- _Work instructions_: Please give the number of lines in the records below that include "IRGM", with no other output.

- _Given entries_:
▬▬▬▬▬▬▬▬▬▬

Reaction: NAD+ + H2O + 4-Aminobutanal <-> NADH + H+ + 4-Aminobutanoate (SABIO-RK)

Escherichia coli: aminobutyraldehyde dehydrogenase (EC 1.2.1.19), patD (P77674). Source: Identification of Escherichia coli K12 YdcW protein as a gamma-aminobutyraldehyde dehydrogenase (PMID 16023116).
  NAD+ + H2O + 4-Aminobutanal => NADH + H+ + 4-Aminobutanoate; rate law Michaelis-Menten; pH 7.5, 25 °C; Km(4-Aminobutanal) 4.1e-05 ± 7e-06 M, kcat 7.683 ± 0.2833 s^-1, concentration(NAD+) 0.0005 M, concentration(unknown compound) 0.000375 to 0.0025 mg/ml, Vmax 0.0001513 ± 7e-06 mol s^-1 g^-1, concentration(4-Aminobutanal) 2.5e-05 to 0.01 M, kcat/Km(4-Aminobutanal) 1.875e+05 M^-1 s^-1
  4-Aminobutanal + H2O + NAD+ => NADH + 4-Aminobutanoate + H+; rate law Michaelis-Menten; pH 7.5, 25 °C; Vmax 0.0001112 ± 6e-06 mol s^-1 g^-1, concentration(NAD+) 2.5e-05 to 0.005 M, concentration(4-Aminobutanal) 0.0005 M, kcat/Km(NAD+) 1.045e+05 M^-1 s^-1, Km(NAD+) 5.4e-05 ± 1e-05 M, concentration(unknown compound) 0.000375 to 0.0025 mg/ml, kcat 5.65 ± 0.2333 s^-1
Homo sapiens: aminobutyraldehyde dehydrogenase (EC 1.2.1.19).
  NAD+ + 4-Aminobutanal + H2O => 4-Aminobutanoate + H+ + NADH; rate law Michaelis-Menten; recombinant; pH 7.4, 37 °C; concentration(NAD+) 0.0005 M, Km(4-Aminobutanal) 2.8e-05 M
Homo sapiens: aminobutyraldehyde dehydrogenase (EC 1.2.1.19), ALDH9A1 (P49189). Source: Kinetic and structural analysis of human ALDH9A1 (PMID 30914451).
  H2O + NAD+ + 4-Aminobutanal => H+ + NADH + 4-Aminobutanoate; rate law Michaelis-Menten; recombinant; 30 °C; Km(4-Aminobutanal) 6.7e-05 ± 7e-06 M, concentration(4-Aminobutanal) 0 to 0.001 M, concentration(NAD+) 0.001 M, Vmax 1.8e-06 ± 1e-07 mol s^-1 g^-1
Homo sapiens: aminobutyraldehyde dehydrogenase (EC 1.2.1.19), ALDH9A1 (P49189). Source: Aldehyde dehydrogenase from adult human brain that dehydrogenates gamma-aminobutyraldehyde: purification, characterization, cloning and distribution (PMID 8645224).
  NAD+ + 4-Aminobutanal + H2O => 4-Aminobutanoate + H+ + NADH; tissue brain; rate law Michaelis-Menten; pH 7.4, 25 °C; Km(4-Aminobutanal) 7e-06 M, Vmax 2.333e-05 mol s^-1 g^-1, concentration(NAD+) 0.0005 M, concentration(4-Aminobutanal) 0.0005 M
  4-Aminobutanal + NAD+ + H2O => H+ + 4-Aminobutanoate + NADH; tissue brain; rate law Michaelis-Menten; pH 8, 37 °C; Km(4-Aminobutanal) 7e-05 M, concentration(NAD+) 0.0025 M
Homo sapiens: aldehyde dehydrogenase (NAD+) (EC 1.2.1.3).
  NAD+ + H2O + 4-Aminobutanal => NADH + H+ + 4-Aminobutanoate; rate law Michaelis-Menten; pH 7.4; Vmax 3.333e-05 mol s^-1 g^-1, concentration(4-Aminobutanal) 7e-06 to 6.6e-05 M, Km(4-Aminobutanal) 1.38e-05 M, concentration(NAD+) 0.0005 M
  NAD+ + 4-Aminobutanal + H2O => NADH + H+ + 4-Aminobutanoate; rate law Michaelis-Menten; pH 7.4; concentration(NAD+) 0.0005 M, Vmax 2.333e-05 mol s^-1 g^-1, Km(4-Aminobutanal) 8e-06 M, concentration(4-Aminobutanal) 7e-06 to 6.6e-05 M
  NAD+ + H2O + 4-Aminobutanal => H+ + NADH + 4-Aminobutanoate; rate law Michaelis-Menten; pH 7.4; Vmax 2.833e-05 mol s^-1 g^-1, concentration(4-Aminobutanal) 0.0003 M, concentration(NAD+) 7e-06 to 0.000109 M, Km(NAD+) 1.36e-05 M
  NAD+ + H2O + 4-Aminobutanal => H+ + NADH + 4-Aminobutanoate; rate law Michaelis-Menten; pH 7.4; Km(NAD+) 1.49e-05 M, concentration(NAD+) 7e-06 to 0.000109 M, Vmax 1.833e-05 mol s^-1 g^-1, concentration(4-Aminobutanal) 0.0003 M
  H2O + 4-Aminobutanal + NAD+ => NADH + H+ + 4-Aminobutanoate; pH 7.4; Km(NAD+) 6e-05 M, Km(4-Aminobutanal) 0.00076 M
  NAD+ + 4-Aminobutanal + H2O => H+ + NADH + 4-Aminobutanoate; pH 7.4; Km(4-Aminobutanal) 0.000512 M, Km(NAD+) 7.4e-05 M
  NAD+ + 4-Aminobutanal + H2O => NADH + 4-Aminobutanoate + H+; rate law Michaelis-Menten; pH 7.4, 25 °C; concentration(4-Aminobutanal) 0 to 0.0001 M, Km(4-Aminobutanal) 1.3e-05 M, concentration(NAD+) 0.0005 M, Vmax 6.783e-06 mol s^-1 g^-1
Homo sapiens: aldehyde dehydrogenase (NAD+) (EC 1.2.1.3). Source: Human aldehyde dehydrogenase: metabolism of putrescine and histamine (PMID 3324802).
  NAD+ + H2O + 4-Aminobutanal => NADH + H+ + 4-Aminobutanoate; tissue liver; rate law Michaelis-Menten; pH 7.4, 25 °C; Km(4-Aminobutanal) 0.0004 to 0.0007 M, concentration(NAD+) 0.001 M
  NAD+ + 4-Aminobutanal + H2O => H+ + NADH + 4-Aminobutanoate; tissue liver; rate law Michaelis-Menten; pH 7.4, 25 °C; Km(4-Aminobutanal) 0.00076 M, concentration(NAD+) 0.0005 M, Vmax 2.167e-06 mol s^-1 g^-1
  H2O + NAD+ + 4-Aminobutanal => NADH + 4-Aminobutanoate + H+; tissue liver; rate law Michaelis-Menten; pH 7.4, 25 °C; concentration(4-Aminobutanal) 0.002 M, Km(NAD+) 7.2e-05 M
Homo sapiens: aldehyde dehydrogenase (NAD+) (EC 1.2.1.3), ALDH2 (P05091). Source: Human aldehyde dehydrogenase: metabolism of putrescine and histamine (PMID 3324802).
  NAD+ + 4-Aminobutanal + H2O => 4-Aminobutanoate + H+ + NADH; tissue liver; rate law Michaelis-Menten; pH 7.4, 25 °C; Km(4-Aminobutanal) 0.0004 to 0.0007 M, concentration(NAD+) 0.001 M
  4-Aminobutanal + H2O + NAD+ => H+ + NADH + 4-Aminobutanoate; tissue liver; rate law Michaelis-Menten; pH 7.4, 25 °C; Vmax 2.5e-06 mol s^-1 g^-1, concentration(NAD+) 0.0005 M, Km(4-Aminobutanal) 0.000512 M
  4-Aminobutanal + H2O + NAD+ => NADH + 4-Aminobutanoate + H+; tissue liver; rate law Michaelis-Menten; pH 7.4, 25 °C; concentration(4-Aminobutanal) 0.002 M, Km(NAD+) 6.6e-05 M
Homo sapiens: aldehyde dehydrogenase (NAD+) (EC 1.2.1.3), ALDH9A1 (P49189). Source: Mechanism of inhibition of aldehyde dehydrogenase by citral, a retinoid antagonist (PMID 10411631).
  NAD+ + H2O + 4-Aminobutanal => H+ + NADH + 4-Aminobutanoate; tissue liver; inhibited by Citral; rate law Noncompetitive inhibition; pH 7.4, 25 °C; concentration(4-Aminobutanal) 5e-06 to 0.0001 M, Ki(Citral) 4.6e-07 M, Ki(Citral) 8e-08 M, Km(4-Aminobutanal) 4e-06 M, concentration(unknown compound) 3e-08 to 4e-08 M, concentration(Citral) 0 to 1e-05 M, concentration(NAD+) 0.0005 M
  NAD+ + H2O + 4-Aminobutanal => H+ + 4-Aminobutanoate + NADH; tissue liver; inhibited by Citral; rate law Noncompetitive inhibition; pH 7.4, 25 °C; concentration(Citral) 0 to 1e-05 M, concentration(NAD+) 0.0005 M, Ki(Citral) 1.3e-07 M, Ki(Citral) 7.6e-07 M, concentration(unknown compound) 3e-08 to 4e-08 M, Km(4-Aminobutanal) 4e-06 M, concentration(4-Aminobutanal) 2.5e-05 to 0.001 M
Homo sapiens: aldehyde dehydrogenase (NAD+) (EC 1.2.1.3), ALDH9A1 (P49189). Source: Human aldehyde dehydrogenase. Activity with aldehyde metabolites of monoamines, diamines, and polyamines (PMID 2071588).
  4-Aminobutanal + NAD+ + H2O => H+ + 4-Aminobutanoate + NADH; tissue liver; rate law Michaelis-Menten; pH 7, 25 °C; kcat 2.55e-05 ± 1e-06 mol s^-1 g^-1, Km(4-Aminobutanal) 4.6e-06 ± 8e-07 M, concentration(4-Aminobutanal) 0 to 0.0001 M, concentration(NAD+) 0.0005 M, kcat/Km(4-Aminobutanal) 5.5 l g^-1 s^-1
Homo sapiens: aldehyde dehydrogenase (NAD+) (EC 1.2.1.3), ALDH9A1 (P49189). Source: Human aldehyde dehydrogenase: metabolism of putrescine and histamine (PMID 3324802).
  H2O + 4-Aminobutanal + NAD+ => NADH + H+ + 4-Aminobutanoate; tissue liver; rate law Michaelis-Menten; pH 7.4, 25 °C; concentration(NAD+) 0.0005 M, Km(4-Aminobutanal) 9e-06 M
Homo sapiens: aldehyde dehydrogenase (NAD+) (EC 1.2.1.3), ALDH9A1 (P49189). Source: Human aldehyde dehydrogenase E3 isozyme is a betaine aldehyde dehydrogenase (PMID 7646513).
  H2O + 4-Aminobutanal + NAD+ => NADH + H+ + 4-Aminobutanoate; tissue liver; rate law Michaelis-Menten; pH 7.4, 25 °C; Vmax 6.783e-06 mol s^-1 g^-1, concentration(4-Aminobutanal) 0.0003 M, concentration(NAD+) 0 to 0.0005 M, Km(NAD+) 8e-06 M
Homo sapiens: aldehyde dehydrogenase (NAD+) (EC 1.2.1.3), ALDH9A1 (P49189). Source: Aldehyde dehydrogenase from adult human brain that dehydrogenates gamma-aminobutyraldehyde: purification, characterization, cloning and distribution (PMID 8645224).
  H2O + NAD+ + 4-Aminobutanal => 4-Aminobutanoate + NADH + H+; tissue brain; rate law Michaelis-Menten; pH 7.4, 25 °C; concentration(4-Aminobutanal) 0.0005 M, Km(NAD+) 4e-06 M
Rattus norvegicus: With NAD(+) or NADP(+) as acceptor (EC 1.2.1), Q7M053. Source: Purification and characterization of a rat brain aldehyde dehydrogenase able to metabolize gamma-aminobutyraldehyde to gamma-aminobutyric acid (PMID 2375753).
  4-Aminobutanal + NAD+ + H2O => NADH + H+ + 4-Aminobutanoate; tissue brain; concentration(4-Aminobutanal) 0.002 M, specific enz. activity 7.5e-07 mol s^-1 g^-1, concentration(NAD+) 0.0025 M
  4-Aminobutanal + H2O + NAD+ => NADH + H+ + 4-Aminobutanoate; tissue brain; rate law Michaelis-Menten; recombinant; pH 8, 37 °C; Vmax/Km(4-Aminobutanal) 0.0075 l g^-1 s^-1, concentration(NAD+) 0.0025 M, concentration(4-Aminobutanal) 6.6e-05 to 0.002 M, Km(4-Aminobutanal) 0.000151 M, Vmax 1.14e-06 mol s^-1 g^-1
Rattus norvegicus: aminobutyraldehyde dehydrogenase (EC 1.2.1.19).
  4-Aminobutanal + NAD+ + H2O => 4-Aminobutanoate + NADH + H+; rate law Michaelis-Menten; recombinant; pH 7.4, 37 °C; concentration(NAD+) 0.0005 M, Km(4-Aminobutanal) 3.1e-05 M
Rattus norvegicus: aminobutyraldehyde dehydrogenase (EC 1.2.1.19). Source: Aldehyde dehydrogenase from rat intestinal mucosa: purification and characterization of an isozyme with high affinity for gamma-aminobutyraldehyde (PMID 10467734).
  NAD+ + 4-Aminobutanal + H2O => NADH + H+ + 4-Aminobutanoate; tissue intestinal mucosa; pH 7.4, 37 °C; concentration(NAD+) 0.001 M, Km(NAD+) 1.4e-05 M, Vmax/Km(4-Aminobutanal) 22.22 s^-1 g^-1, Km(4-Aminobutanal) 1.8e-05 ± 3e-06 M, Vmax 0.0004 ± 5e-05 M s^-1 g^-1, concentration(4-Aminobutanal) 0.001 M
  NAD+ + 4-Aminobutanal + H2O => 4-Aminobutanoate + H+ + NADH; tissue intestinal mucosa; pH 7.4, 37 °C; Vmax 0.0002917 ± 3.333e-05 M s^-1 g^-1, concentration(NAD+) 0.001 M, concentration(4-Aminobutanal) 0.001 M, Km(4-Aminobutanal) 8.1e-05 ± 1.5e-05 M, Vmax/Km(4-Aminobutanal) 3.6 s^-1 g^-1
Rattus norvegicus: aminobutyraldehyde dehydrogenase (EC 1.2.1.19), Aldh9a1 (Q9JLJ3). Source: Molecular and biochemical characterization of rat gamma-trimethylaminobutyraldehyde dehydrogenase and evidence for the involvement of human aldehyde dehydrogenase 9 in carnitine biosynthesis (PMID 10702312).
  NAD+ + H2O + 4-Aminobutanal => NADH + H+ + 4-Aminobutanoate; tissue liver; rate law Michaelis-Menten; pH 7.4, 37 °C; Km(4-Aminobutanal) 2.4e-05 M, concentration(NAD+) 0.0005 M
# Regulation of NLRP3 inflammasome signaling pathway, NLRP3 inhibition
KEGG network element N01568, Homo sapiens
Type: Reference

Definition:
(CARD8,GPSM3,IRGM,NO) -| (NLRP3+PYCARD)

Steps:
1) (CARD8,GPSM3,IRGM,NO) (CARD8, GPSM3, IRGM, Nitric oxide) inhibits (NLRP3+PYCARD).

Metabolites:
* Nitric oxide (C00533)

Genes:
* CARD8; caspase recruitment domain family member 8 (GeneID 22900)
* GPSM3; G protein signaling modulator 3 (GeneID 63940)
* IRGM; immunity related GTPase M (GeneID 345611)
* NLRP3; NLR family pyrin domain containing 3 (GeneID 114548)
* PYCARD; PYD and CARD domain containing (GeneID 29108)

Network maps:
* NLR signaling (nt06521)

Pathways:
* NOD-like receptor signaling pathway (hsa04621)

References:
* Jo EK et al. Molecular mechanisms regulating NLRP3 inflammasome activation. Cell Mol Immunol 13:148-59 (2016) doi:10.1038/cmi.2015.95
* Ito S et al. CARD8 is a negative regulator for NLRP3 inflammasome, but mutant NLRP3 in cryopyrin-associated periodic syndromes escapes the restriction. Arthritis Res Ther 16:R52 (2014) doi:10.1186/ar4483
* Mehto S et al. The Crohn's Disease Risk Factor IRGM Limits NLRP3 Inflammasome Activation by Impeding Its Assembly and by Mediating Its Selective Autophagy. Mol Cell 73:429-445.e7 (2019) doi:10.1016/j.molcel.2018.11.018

▬▬▬▬▬▬▬▬▬▬

- _Task result_: 4